A year after a corruption probe uncovered $95 million in overcharges by San Francisco waste giant Recology, the city has found that the firm earned yet another $23.4 million more than it should have.
But unlike last time, refund checks aren’t coming in the mail.
After a months-long investigation, the city Controller’s Office concluded in a report released Monday that Recology spent less on its workers than the firm projected when San Francisco set its garbage rates in 2017. That discrepancy—among other factors—led the company to reap millions in unwarranted profits from 2018 through 2021.
The report advised Recology to make good on the overbilling by placing the $23.4 million into an account that would offset future rate hikes, including an upcoming cost-of-living adjustment. Controller Ben Rosenfield said he made recommendations in the report to protect ratepayers.
“The city should begin work on a new rate cycle as soon as possible to implement them,” Rosenfield said in announcing the findings.

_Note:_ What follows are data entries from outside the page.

One subsystem of Generated by homology with MetaCyc database (JunGeng/Microbiota-D3), a genome-scale metabolic model of Lactobacillus gasseri ATCC 33323 = JCM 1131: 5 reactions and 6 genes.

reaction | equation | compartment | EC | gene rule | PMID
glycerol-3-phosphate cytidylyltransferase | CTP + sn-glycerol 3-phosphate + H+ → CDP-glycerol + diphosphate | system | 2.7.7.39 | tagD | -
polyisoprenyl-minor teichoic acid--peptidoglycan teichoic acid transferase | ditrans,octacis-undecaprenyldiphospho-[(N-acetyl-beta-D-glucosaminyl)-(1,4)-]-N-acetyl-alpha-D-muramoyl-L-alanyl-gamma-D-glutamyl-meso-2,6-diaminopimeloyl-D-alanyl-D-alanine + (Glc-GalNAc-P)n-Gro-P-ManNAc-GlcNAc-PP-undecaprenol + H2O → di-trans,octa-cis-undecaprenyl phosphate + Minor-Teichoic-Bacillus-peptidoglycan + 2 H+ + di-trans,octa-cis-undecaprenyl diphosphate | system | - | LGAS_RS05685 or LGAS_RS08430 | -
undecaprenyl-phosphate N-acetylglucosaminyl 1-phosphate transferase;UDP-N-acetylglucosaminemdashundecaprenyl-phosphate N-acetylglucosaminephosphotransferase | di-trans,octa-cis-undecaprenyl phosphate + UDP-N-acetyl-alpha-D-glucosamine → N-acetyl-alpha-D-glucosaminyldiphospho-ditrans,octacis-undecaprenol + UMP | system | 2.7.8.33 | LGAS_RS06560 | -
N-acetylglucosaminyldiphosphoundecaprenol N-acetyl-beta-D-mannosaminyltransferase;UDP-N-acetylmannosamine transferase | N-acetyl-alpha-D-glucosaminyldiphospho-ditrans,octacis-undecaprenol + UDP-N-acetyl-alpha-D-mannosamine → ManNAc-GlcNAc-PP-undecaprenol + H+ + UDP | system | 2.4.1.187 | LGAS_RS07540 | -
UDP-N-acetylglucosamine 2-epimerase;UDP-N-acetyl glucosamine 2-epimerase | UDP-N-acetyl-alpha-D-glucosamine ⇌ UDP-N-acetyl-alpha-D-mannosamine | system | 5.1.3.14 | wecB | -

Genes: LGAS_RS06560, tagD, LGAS_RS05685, LGAS_RS08430, wecB, LGAS_RS07540

Subsystem: poly(3-O-beta-D-glucopyranosyl-N-acetylgalactosamine 1-phosphate) wall teichoic acid biosynthesis
One subsystem of AGORA2 Staphylococcus aureus M1463, a genome-scale metabolic model of Staphylococcus aureus M1463, version 2.01: 12 reactions and 9 genes.

- 5-amino-1-(5-phospho-D-ribosyl)imidazole + Water => 4-Amino-5-hydroxymethyl-2-methylpyrimidine + glycolaldehyde + 0.5 O2 + hydrogenphosphate in the cytosol. 4-amino-5-hydroxymethyl-2-methylpyrimidine synthetase, no gene assigned. MetaNetX MNXR80464.
- 4-Amino-5-hydroxymethyl-2-methylpyrimidine + ATP => 4-Amino-2-methyl-5-phosphomethylpyrimidine + ADP + proton in the cytosol. hydroxymethylpyrimidine kinase (ATP) (EC 2.7.1.49), encoded by U9A_RS13500. MetaNetX MNXR2985.
- 4-Amino-2-methyl-5-phosphomethylpyrimidine + ATP => 2-Methyl-4-amino-5-hydroxymethylpyrimidine diphosphate + ADP in the cytosol. phosphomethylpyrimidine kinase (EC 2.7.4.7), encoded by 1158496.3.1830_18.peg. MetaNetX MNXR69768.
- 2-Methyl-4-amino-5-hydroxymethylpyrimidine diphosphate + 4-Methyl-5-(2-phosphoethyl)-thiazole + proton => Diphosphate + Thiamin monophosphate in the cytosol. thiamine-phosphate diphosphorylase (EC 2.5.1.3), encoded by U9A_RS13490. MetaNetX MNXR55960.
- Water + Thiamin monophosphate => hydrogenphosphate + Thiamin in the cytosol. Thiamin Phosphatase (EC 3.1.3.1, 3.1.3.100, 3.1.3.2), no gene assigned. KEGG R02135; MetaNetX MNXR104823.
- ATP + Thiamin => AMP + proton + Thiamine diphosphate in the cytosol. Thiamin Pyrophosphokinase (Ec 2.7.6.2), encoded by U9A_RS08845. KEGG R00619; MetaNetX MNXR104886.
- Water + Thiamin => 4-Amino-5-hydroxymethyl-2-methylpyrimidine + 4-Methyl-5-(2-hydroxyethyl)-thiazole + proton in the cytosol. thiaminase (EC 3.5.99.2), encoded by U9A_RS13505. MetaNetX MNXR5106.
- 4-Methyl-5-(2-hydroxyethyl)-thiazole + ATP => 4-Methyl-5-(2-phosphoethyl)-thiazole + ADP + proton in the cytosol. hydroxyethylthiazole kinase (EC 2.7.1.50), encoded by U9A_RS13495. MetaNetX MNXR2946.
- 2-Methyl-4-amino-5-hydroxymethylpyrimidine diphosphate + 4-Methyl-5-[2-(phosphonooxy)ethyl]-1,3-thiazole-2-carboxylate + 2 proton <=> Carbon dioxide + Diphosphate + Thiamin monophosphate in the cytosol. Thiamine-phosphate diphosphorylase, encoded by 1158496.3.1828_5.peg.
- 5-amino-1-(5-phospho-D-ribosyl)imidazole + Water + Nicotinamide adenine dinucleotide => 4-Amino-2-methyl-5-phosphomethylpyrimidine + 2 Formate + 3 proton + Nicotinamide adenine dinucleotide - reduced in the cytosol. 4-amino-2-methyl-5-phosphomethylpyrimidine synthetase, no gene assigned. MetaNetX MNXR68362.
- Adenylyl-[ThiS protein] + S-sulfanylcysteine-[IscS protein] + Nicotinamide adenine dinucleotide phosphate - reduced <=> AMP + HS-[IscS protein] + Nicotinamide adenine dinucleotide phosphate + Thiocarboxy-[ThiS protein] in the cytosol. tRNA uracil 4-sulfurtransferase, encoded by 1158496.3.1408_21.peg.
- ATP + L-cysteine + 1-deoxy-D-xylulose 5-phosphate + L-tyrosine => 4-Hydroxy-benzyl alcohol + 4-Methyl-5-(2-phosphoethyl)-thiazole + L-alanine + AMP + Carbon dioxide + Water + proton + Diphosphate in the cytosol. thiazole phosphate synthesis, encoded by unknown genes and U9A_RS10815. MetaNetX MNXR69971.

Subsystem: Thiamine metabolism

This audit marks the second time the city found Recology kept more money than it should have from customers since the firm became embroiled in a bribery scandal surrounding former San Francisco Public Works head Mohammed Nuru.
Among myriad revelations to emerge from the controversy: that Recology made more than $1 million in donations on behalf of Nuru, who as public works chief held tremendous sway over its garbage rates.
Last March, Recology agreed to lower prices and repay customers $94.5 million in overcharges and interest after a city investigation uncovered a rate-setting error that went unchecked since 2017. The agreement settled a lawsuit brought by former City Attorney Dennis Herrera.
City Attorney David Chiu—who succeeded Herrera—said Recology “needs to make it right for ratepayers” when erroneous profit projections exceed permitted margins.
The $23.4 million is significantly less than anticipated when The Standard first reported in January that the controller was investigating additional overcharging by Recology. At the time, Supervisor Aaron Peskin figured the amount could be as much as $100 million.
Recology, however, disputes the $23.4 million figure. In response to the draft audit, the company acknowledged $19 million in excess profits. The firm, per the report, also argued that it is entitled to keep profits above the allowable margin.
Recology CEO Sal Coniglio said he welcomes rate-setting reform, but disagrees with some of the findings in the report.
The controller examined various issues that could impact rates beyond the difference between actual and projected labor costs—including Recology selling a property at 900 Seventh Street to Amazon for a reported $202 million.
The report found that Recology could have earned more in “excess profit” if not for the pandemic driving down commercial revenues.
On Monday, Peskin said he and Mayor London Breed intend to reopen the rate-setting process to recover the $23.4 million.
“The city has been engaging in productive and promising discussions with Recology,” he said. “We are hopeful that these additional charges in excess of $20 million will be credited to the ratepayers in the next rate-setting process.”
Recology has enjoyed a monopoly on the city’s trash-hauling for decades under an ordinance passed by voters in 1932. The company controls all garbage-collection permits issued under the local law.
In June, San Francisco voters will decide whether to reform the process enshrined in the ordinance. Proposition F, from Peskin and Breed, would replace the public works director with the controller as the key player in setting rates.
Recology initially tried to undercut the initiative by gathering signatures for a competing ballot proposal. But the company later dropped the effort and now supports the June measure.
Editor’s note: An earlier version of this story said the controller found that Recology overcharged ratepayers by $23.4 million when the report found that the firm collected $23.4 million in unallowable profits. This story has been updated to clarify.